-- TASK DIRECTIONS --
Output only the lines below that start at the line containing "Nitrate reductase (Menaquinol-8)" and end at the line containing "- (5Z,8Z,11Z,14Z,17Z)-Icosapentaenoyl-CoA +", with both ends kept.
--------
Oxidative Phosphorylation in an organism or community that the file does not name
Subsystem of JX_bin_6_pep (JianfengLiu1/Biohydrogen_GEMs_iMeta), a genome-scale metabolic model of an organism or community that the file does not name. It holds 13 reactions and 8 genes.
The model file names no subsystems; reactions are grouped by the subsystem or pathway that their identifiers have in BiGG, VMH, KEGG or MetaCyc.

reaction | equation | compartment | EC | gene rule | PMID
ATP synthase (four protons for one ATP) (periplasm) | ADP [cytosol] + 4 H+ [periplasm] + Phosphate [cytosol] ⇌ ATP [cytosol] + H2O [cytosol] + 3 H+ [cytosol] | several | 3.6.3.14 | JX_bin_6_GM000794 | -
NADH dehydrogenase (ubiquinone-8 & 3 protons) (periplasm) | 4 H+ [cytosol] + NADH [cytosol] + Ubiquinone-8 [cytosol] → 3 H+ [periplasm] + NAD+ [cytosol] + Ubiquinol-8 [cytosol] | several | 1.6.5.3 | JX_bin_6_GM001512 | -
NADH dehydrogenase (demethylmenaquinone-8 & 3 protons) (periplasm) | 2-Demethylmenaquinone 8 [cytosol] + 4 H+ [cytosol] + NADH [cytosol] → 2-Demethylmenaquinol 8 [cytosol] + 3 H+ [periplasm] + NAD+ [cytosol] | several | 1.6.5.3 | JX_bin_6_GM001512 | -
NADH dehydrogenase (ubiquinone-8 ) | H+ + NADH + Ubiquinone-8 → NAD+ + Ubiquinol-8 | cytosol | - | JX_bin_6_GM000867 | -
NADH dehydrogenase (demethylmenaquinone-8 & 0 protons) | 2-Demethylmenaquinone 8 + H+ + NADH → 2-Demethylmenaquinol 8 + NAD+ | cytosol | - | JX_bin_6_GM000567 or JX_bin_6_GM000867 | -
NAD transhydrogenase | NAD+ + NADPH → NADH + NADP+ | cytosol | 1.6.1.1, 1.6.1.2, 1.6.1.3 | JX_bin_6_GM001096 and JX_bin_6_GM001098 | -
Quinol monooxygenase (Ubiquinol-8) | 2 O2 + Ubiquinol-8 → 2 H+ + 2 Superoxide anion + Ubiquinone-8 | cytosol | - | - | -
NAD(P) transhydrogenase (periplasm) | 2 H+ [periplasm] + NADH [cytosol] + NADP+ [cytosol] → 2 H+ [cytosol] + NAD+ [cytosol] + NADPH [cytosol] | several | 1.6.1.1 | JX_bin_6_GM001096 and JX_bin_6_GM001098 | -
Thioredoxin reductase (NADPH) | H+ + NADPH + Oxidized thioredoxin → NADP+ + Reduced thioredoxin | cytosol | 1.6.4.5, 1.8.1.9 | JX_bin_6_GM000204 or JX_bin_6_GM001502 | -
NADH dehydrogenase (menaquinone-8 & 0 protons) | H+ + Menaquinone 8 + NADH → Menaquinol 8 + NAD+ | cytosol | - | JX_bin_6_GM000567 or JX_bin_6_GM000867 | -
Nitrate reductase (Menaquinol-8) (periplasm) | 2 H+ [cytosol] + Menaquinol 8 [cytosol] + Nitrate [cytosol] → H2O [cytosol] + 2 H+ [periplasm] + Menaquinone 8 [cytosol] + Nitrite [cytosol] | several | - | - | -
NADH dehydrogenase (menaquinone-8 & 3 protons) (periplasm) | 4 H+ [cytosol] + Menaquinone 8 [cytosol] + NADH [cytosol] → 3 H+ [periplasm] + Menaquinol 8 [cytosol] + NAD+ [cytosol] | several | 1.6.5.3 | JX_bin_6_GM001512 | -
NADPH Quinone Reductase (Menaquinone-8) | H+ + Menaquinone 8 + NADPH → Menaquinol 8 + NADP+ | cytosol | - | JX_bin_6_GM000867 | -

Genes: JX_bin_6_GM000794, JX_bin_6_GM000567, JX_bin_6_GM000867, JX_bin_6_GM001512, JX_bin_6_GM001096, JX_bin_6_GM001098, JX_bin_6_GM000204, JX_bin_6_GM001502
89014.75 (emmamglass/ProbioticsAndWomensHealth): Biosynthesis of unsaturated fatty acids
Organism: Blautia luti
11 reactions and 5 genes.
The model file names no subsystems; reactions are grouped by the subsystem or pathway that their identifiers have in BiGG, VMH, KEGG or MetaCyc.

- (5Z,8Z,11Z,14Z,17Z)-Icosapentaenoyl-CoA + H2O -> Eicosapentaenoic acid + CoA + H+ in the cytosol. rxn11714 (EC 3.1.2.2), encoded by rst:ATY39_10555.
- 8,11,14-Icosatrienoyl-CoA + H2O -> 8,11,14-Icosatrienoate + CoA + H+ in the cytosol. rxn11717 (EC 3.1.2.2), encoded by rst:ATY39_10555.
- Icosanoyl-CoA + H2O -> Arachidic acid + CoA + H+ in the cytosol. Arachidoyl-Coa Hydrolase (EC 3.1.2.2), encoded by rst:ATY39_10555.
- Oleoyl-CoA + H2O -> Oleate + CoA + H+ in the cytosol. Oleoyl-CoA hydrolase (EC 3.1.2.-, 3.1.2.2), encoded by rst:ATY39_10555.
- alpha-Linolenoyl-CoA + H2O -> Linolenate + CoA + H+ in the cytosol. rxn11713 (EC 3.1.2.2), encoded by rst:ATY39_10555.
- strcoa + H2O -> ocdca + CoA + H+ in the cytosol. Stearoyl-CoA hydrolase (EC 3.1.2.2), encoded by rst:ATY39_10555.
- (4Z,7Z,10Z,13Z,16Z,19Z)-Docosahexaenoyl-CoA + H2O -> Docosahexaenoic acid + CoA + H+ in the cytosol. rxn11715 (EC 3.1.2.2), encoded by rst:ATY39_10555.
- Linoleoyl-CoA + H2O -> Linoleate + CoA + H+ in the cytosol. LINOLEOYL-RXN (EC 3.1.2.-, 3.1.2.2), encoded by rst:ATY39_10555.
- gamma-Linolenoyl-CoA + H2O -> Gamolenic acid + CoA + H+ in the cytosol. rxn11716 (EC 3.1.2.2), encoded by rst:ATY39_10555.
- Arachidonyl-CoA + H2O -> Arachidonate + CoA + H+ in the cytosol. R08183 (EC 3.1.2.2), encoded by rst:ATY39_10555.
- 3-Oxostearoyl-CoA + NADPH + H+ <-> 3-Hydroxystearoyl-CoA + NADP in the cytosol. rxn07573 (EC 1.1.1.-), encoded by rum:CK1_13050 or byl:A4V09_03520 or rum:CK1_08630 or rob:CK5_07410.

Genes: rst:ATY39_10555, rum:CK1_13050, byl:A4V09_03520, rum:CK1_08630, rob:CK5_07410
--------
-- YOUR SOLUTION --
Nitrate reductase (Menaquinol-8) (periplasm) | 2 H+ [cytosol] + Menaquinol 8 [cytosol] + Nitrate [cytosol] → H2O [cytosol] + 2 H+ [periplasm] + Menaquinone 8 [cytosol] + Nitrite [cytosol] | several | - | - | -
NADH dehydrogenase (menaquinone-8 & 3 protons) (periplasm) | 4 H+ [cytosol] + Menaquinone 8 [cytosol] + NADH [cytosol] → 3 H+ [periplasm] + Menaquinol 8 [cytosol] + NAD+ [cytosol] | several | 1.6.5.3 | JX_bin_6_GM001512 | -
NADPH Quinone Reductase (Menaquinone-8) | H+ + Menaquinone 8 + NADPH → Menaquinol 8 + NADP+ | cytosol | - | JX_bin_6_GM000867 | -

Genes: JX_bin_6_GM000794, JX_bin_6_GM000567, JX_bin_6_GM000867, JX_bin_6_GM001512, JX_bin_6_GM001096, JX_bin_6_GM001098, JX_bin_6_GM000204, JX_bin_6_GM001502
89014.75 (emmamglass/ProbioticsAndWomensHealth): Biosynthesis of unsaturated fatty acids
Organism: Blautia luti
11 reactions and 5 genes.
The model file names no subsystems; reactions are grouped by the subsystem or pathway that their identifiers have in BiGG, VMH, KEGG or MetaCyc.

- (5Z,8Z,11Z,14Z,17Z)-Icosapentaenoyl-CoA + H2O -> Eicosapentaenoic acid + CoA + H+ in the cytosol. rxn11714 (EC 3.1.2.2), encoded by rst:ATY39_10555.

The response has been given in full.